EMBL GEMs Pleurocapsa sp PCC 7327: Vitamins and Cofactor Biosynthesis
Organism: Pleurocapsa sp PCC 7327
5 reactions and 3 genes.
The model file names no subsystems; reactions are grouped by the subsystem or pathway that their identifiers have in BiGG, VMH, KEGG or MetaCyc.

1. Oxygen Independent coproporphyrinogen-III oxidase (CPPPGOAN2)
   2 S-Adenosyl-L-methionine + Coproporphyrinogen III + 2 NADPH + 2 Ferredoxin (oxidized form 4:2) → 2 CO2 + 2 5'-Deoxyadenosine + 2 H+ + 2 L-Methionine + 2 NADP+ + Protoporphyrinogen IX + 2 Ferredoxin (reduced form 4:2)  (cytosol)
   Genes: WP_015145643.1

2. Hydroxymethylpyrimidine kinase (CTP) (HMPK2)
   4-Amino-5-hydroxymethyl-2-methylpyrimidine + CTP → 4-Amino-2-methyl-5-phosphomethylpyrimidine + CDP + H+  (cytosol)
   Genes: WP_015142503.1

3. Hydroxymethylpyrimidine kinase (UTP) (HMPK3)
   4-Amino-5-hydroxymethyl-2-methylpyrimidine + UTP → 4-Amino-2-methyl-5-phosphomethylpyrimidine + H+ + UDP  (cytosol)
   Genes: WP_015142503.1

4. Hydroxymethylpyrimidine kinase (GTP) (HMPK4)
   4-Amino-5-hydroxymethyl-2-methylpyrimidine + GTP → 4-Amino-2-methyl-5-phosphomethylpyrimidine + GDP + H+  (cytosol)
   Genes: WP_015142503.1

5. 5,10-methylenetetrahydrofolate reductase (FADH2) (MTHFR), EC 1.7.99.5
   FADH2 + H+ + 5,10-Methylenetetrahydrofolate → 5-Methyltetrahydrofolate + FAD  (cytosol)
   Genes: WP_015143657.1

Genes: WP_015145643.1, WP_015142503.1, WP_015143657.1
PROTEIN PRODUCTION in an organism or community that the file does not name
Subsystem of iCHO1766 (KontoravdiLab/Bilevel-strain-design), a genome-scale metabolic model of an organism or community that the file does not name. It holds 8 reactions.

reaction | equation | compartment | EC | gene rule | PMID
Epo translation | 11 L-proline [cytosol] + 194 H2O [cytosol] + 194 ATP(4-) [cytosol] + 2 L-methionine [cytosol] + 12 Glycine [cytosol] + 4 L-phenylalanine [cytosol] + 13 L-glutamate(1-) [cytosol] + 20 L-alanine [cytosol] + 6 L-asparagine [cytosol] + 5 L-cysteine [cytosol] + 7 L-glutamine [cytosol] + 12 L-serine [cytosol] + 11 L-threonine [cytosol] + 13 L-argininium(1+) [cytosol] + 6 L-aspartate(1-) [cytosol] + 3 L-histidine [cytosol] + 33 L-leucine [cytosol] + 5 L-isoleucine [cytosol] + 8 L-lysinium(1+) [cytosol] + 13 L-valine [cytosol] + 5 L-tryptophan [cytosol] + 4 L-tyrosine [cytosol] + 385 GTP [cytosol] → 386 H+ [cytosol] + ADP(3-) [cytosol] + 386 phosphate [cytosol] + 385 GDP [cytosol] + 193 AMP(2-) [cytosol] + 193 Diphosphate(3-) [cytosol] + EpoIm [endoplasmic reticulum] | several | - | - | -
Epo processing | 0.0357 PA6 [Golgi apparatus] + H2O [Golgi apparatus] + 0.08925 S3lnl3fn3m2masn [Golgi apparatus] + 0.65535 S4lndl4fn4m2masn [Golgi apparatus] + 0.11565 S4lndl4n4m2masn [Golgi apparatus] + 0.0816 S4lncl4fn4m2masn [Golgi apparatus] + 0.0144 S4lncl4n4m2masn [Golgi apparatus] + 0.0816 S4lnbl4fn4m2masn [Golgi apparatus] + 0.0144 S4lnbl4n4m2masn [Golgi apparatus] + 0.3366 S4l2n2cdl4fn4m2masn [Golgi apparatus] + 0.0594 S4l2n2cdl4n4m2masn [Golgi apparatus] + 0.08415 S4l2n2bdl4fn4m2masn [Golgi apparatus] + 0.01485 S4l2n2bdl4n4m2masn [Golgi apparatus] + 0.11985 S4l3n3l4fn4m2masn [Golgi apparatus] + 0.02115 S4l3n3l4n4m2masn [Golgi apparatus] + 0.0063 de-Fuc form of PA6 [Golgi apparatus] + 0.01575 S3l3n3m2masn [Golgi apparatus] + 0.02925 S3l3n3rm2masn [Golgi apparatus] + 0.08925 S3l3fn3m2masn [Golgi apparatus] + 0.16575 S3l3fn3rm2masn [Golgi apparatus] + 0.8109 S4l4fn4m2masn [Golgi apparatus] + 0.01575 S3lnl3n3m2masn [Golgi apparatus] + 0.1431 S4l4n4m2masn [Golgi apparatus] + disialyl-T antigen [Golgi apparatus] + EpoIm [endoplasmic reticulum] → TRNA charged with amino acids for peptide synthesis [cytosol] + Epo [Golgi apparatus] | several | - | - | -
Epo degradation | 26 H2O + TRNA charged with amino acids for peptide synthesis → 3 L-proline + L-methionine + 3 Glycine + L-glutamate(1-) + L-alanine + L-cysteine + 2 L-serine + L-histidine + 10 L-leucine + 2 L-valine + 2 L-tryptophan | cytosol | - | - | -
Igg hc | 35 L-proline [cytosol] + 901 H2O [cytosol] + 452 ATP(4-) [cytosol] + 5 L-methionine [cytosol] + 31 Glycine [cytosol] + 13 L-phenylalanine [cytosol] + 20 L-glutamate(1-) [cytosol] + 24 L-alanine [cytosol] + 19 L-asparagine [cytosol] + 11 L-cysteine [cytosol] + 18 L-glutamine [cytosol] + 53 L-serine [cytosol] + 38 L-threonine [cytosol] + 8 L-argininium(1+) [cytosol] + 17 L-aspartate(1-) [cytosol] + 10 L-histidine [cytosol] + 32 L-leucine [cytosol] + 7 L-isoleucine [cytosol] + 36 L-lysinium(1+) [cytosol] + 43 L-valine [cytosol] + 9 L-tryptophan [cytosol] + 22 L-tyrosine [cytosol] + 900 GTP [cytosol] → 901 H+ [cytosol] + ADP(3-) [cytosol] + 901 phosphate [cytosol] + 900 GDP [cytosol] + 451 AMP(2-) [cytosol] + 451 Diphosphate(3-) [cytosol] + Igg hc [endoplasmic reticulum] | several | - | - | -
Igg formation | 2 {[galactosyl-(1,4)-N-Acetyl-glucosaminyl-(1,2)-mannosyl-(1,3)-],[N-acetyl-glucosaminyl-(1,2)-mannosyl-(1,6)-]mannosyl-(1,4)-N-acetyl-glucosaminyl-(1,4)-[fucosyl-(1,6)]-N-acetyl-glucosaminyl}asparagine [Golgi apparatus] + 2 Igg hc [endoplasmic reticulum] + 2 Igg lc [endoplasmic reticulum] → Igg [Golgi apparatus] | several | - | - | -
Igg lc | 13 L-proline [cytosol] + 425 H2O [cytosol] + 214 ATP(4-) [cytosol] + L-methionine [cytosol] + 13 Glycine [cytosol] + 7 L-phenylalanine [cytosol] + 11 L-glutamate(1-) [cytosol] + 15 L-alanine [cytosol] + 7 L-asparagine [cytosol] + 5 L-cysteine [cytosol] + 12 L-glutamine [cytosol] + 35 L-serine [cytosol] + 17 L-threonine [cytosol] + 6 L-argininium(1+) [cytosol] + 6 L-aspartate(1-) [cytosol] + 3 L-histidine [cytosol] + 13 L-leucine [cytosol] + 7 L-isoleucine [cytosol] + 13 L-lysinium(1+) [cytosol] + 16 L-valine [cytosol] + 4 L-tryptophan [cytosol] + 9 L-tyrosine [cytosol] + 424 GTP [cytosol] → 425 H+ [cytosol] + ADP(3-) [cytosol] + 425 phosphate [cytosol] + 424 GDP [cytosol] + 213 AMP(2-) [cytosol] + 213 Diphosphate(3-) [cytosol] + Igg lc [endoplasmic reticulum] | several | - | - | -
Boundary reactions, Golgi apparatus, closed by default: Epo.
Boundary reactions, Golgi apparatus, leaves the system: Igg.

### EXERCISE AIM
Reproduce, exactly as they stand in the data above, the lines from the one that holds "3. Hydroxymethylpyrimidine kinase" to the one that holds "reaction | equation", inclusive.

### OUTPUT OF THE TASK
3. Hydroxymethylpyrimidine kinase (UTP) (HMPK3)
   4-Amino-5-hydroxymethyl-2-methylpyrimidine + UTP → 4-Amino-2-methyl-5-phosphomethylpyrimidine + H+ + UDP  (cytosol)
   Genes: WP_015142503.1

4. Hydroxymethylpyrimidine kinase (GTP) (HMPK4)
   4-Amino-5-hydroxymethyl-2-methylpyrimidine + GTP → 4-Amino-2-methyl-5-phosphomethylpyrimidine + GDP + H+  (cytosol)
   Genes: WP_015142503.1

5. 5,10-methylenetetrahydrofolate reductase (FADH2) (MTHFR), EC 1.7.99.5
   FADH2 + H+ + 5,10-Methylenetetrahydrofolate → 5-Methyltetrahydrofolate + FAD  (cytosol)
   Genes: WP_015143657.1

Genes: WP_015145643.1, WP_015142503.1, WP_015143657.1
PROTEIN PRODUCTION in an organism or community that the file does not name
Subsystem of iCHO1766 (KontoravdiLab/Bilevel-strain-design), a genome-scale metabolic model of an organism or community that the file does not name. It holds 8 reactions.

reaction | equation | compartment | EC | gene rule | PMID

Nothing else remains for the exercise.